Several years ago, on a chilly, rainy Tuesday afternoon, I officiated at the funeral service for an elderly lady. The lady was born in 1914 when Woodrow Wilson was in the second year of his first term as President of the United States. That year marked the beginning of World War I, soon followed by the Spanish Flu pandemic. Had she lived another six months, she would have been 100 years old.

Though rain was pouring on the day of the funeral, Floyd’s Pacolet Chapel was at near capacity. Usually, attendance is sparse when a person lives to a ripe old age.

Before she died, the ninety-three-year-old matron asked to meet with me to plan her funeral. She said, “There’ll be many surprised people when I get to heaven.”

“Why will they be surprised?” I asked.

She explained. “My family and friends have been in heaven so long that by the time I arrive, they will have all assumed that I went to the other place.”

Many in the crowd that gathered in the chapel for her service were relatives and close friends. As they came into the chapel from the inclement weather, I asked, “What do you remember most about this lady?”

Without hesitation, many answered, “Her old-fashioned pound cake.”

Seymour Rosenberg wrote a column for the Spartanburg Herald-Journal every day for thirty-three years. His “Stroller” column appeared on the front page of every newspaper issue. It was read by almost everybody because, sooner or later, almost everybody was mentioned in the column.

Each year, Seymour published a cookbook. My picture appeared in the very first Stroller Cookbook. Inside the front cover of that sixty-three-year-old publication was one of those family pictures that you wish you could avoid when you are almost fourteen and the oldest of eight children. In that photograph, taken by B and B Studio, I was standing behind six of my seven younger siblings.
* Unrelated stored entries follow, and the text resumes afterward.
41. fatty acyl ACP hydrolase (FA161ACPH)
   H2O + cis hexadec 9 enoyl acyl carrier protein n C161 <=> H + acyl carrier protein + Hexadecenoate n C161  (cytoplasm)
   Genes: YALI0B15059g and YALI0B19382g

42. fatty acyl ACP hydrolase (FA180ACPH), EC 3.1.2.14
   H2O + Octadecanoyl ACP n C180ACP <=> H + acyl carrier protein + octadecanoate n C180  (cytoplasm)
   Genes: YALI0B15059g and YALI0B19382g

43. fatty acyl ACP hydrolase (FA181ACPH), EC 3.1.2.14
   H2O + cis octadec 11 enoyl acyl carrier protein n C181 <=> H + acyl carrier protein + octadecenoate n C181  (cytoplasm)
   Genes: YALI0B15059g and YALI0B19382g

44. fatty acyl ACP hydrolase (FA182ACPH)
   H2O + Octadecynoyl ACP n C182ACP <=> H + acyl carrier protein + octadecadienoate n C182  (cytoplasm)
   Genes: YALI0B15059g and YALI0B19382g

45. fatty acid synthase n C240 lumped reaction (FAS240_L)
   9 H + 6 Nicotinamide adenine dinucleotide phosphate reduced + 3 Malonyl_CoA + octadecanoate n C180 => 3 H2O + 6 NADP+ + 3 CO2 + 3 Coenzyme_A + tetracosanoate n C240  (cytoplasm)
   Genes: YALI0B20196g

46. fatty acid synthase n C260 (FAS260)
   3 H + 2 Nicotinamide adenine dinucleotide phosphate reduced + Malonyl_CoA + tetracosanoate n C240 => H2O + 2 NADP+ + CO2 + Coenzyme_A + hexacosanoate n C260  (cytoplasm)
   Genes: YALI0B20196g

47. fatty acid synthase n C180 (FAS180), EC 2.3.1.85
   3 H + 2 Nicotinamide adenine dinucleotide phosphate reduced + Malonyl_CoA + Hexadecanoate n C160 => H2O + 2 NADP+ + CO2 + Coenzyme_A + octadecanoate n C180  (cytoplasm)
   Genes: YALI0B15059g and YALI0B19382g and YALI0C11407g and YALI0E23185g

48. fatty acid synthase n C160 (FAS160), EC 2.3.1.85
   3 H + 2 Nicotinamide adenine dinucleotide phosphate reduced + Malonyl_CoA + tetradecanoate n C140 => H2O + 2 NADP+ + CO2 + Coenzyme_A + Hexadecanoate n C160  (cytoplasm)
   Genes: YALI0B15059g and YALI0B19382g and YALI0C11407g and YALI0E23185g

49. fatty acid synthase n C140 (FAS140), EC 2.3.1.85
   3 H + 2 Nicotinamide adenine dinucleotide phosphate reduced + Malonyl_CoA + Dodecanoate n C120 => H2O + 2 NADP+ + CO2 + Coenzyme_A + tetradecanoate n C140  (cytoplasm)
   Genes: YALI0B15059g and YALI0B19382g and YALI0C11407g and YALI0E23185g

50. fatty acid synthase n C80 lumped reaction (FAS80_L), EC 2.3.1.85
   8 H + 6 Nicotinamide adenine dinucleotide phosphate reduced + Acetyl_CoA + 3 Malonyl_CoA => 2 H2O + 6 NADP+ + 3 CO2 + 4 Coenzyme_A + octanoate n C80  (cytoplasm)
   Genes: YALI0B15059g and YALI0B19382g and YALI0C11407g and YALI0E23185g

51. fatty acid CoA ligase decanoate peroxisomal (FACOAL100p), EC 6.2.1.3
   Coenzyme_A + ATP + Decanoate n C100 <=> Decanoyl CoA n C100CoA + AMP + Diphosphate  (peroxisome)
   Genes: YALI0D17864g

52. fatty acid CoA ligase dodecanoate peroxisomal (FACOAL120p), EC 6.2.1.3
   Coenzyme_A + ATP + Dodecanoate n C120 <=> Dodecanoyl CoA n C120CoA + AMP + Diphosphate  (peroxisome)
   Genes: YALI0D17864g

53. fatty acid CoA ligase tetradecanoate peroxisomal (FACOAL140p)
   Coenzyme_A + ATP + tetradecanoate n C140 <=> Tetradecanoyl CoA n C140CoA + AMP + Diphosphate  (peroxisome)
   Genes: YALI0D17864g

54. fatty acid CoA ligase tetradecenoate peroxisomal (FACOAL141p), EC 6.2.1.3
   Coenzyme_A + ATP + tetradecenoate n C141 <=> AMP + Diphosphate + Tetradecenoyl CoA n C141CoA  (peroxisome)
   Genes: YALI0D17864g

55. fatty acid CoA ligase hexadecenoate peroxisomal (FACOAL161p)
   Coenzyme_A + ATP + Hexadecenoate n C161 <=> AMP + Diphosphate + Hexadecenoyl CoA n C161CoA  (peroxisome)
   Genes: YALI0D17864g

56. fatty acid CoA ligase n C240 peroxisomal (FACOAL240p)
   Coenzyme_A + ATP + tetracosanoate n C240 <=> tetracosanoyl CoA n C240CoA + AMP + Diphosphate  (peroxisome)
   Genes: YALI0E16016g

57. fatty acid CoA ligase n C260 peroxisomal (FACOAL260p)
   Coenzyme_A + ATP + hexacosanoate n C260 <=> Hexacosanoyl CoA n C260CoA + AMP + Diphosphate  (peroxisome)
   Genes: YALI0E16016g

58. fatty acid CoA ligase octanoate peroxisomal (FACOAL80p), EC 6.2.1.3
   Coenzyme_A + ATP + octanoate n C80 <=> Octanoyl CoA n C80CoA + AMP + Diphosphate  (peroxisome)
   Genes: YALI0D17864g

59. NAD diphosphatase peroxisomal (NADDPp), EC 3.6.1.22, 3.6.1.9
   H2O + NAD+ => 2 H + AMP + NMN  (peroxisome)
   Genes: YALI0F08283g

60. nicotinamide nucleotide adenylyltransferase (NMNAT), EC 2.7.7.1, 2.7.7.18
   H + ATP + NMN => NAD+ + Diphosphate  (cytoplasm)
   Genes: YALI0E25652g

61. fatty acid CoA ligase hexadecanoate peroxisomal (FACOAL160p), EC 6.2.1.3
   Coenzyme_A + ATP + Hexadecanoate n C160 <=> Palmitoyl CoA n C160CoA + AMP + Diphosphate  (peroxisome)
   Genes: YALI0D17864g

62. fatty acid CoA ligase hexanoate peroxisomal YL (FACOAL60p)
   Coenzyme_A + ATP + hexanoate <=> H + AMP + Diphosphate + hexanoyl_CoA  (peroxisome)
   Genes: YALI0D17864g

63. fatty acid CoA ligase butanoate peroxisomal (FACOAL40p)
   Coenzyme_A + ATP + butanoate <=> H + AMP + Diphosphate + butanoyl_CoA  (peroxisome)
   Genes: YALI0D17864g

Boundary reactions, extracellular, leaves the system: Dodecanoate n C120.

As I recall, Mama had submitted a recipe for caramel cake to the Stroller just a few days before my youngest sister, Kitty, was born. Seymour Rosenberg called Mama when Kitty was six weeks old to arrange a time for Harry White to take the picture. Mama agreed to the photo but said she had no time to bake a cake.

I rode my bicycle to our neighborhood Community Cash grocery store, then located at the corner of Lucerne Drive and Union Road, to purchase the out-of-date store-bought angel food cake pictured in the photograph. Though Mama was pretending to cover that cake with caramel icing, she was actually spreading Peter Pan peanut butter on top. After the photographer left, we all tasted the cake but fed most of it to the dog.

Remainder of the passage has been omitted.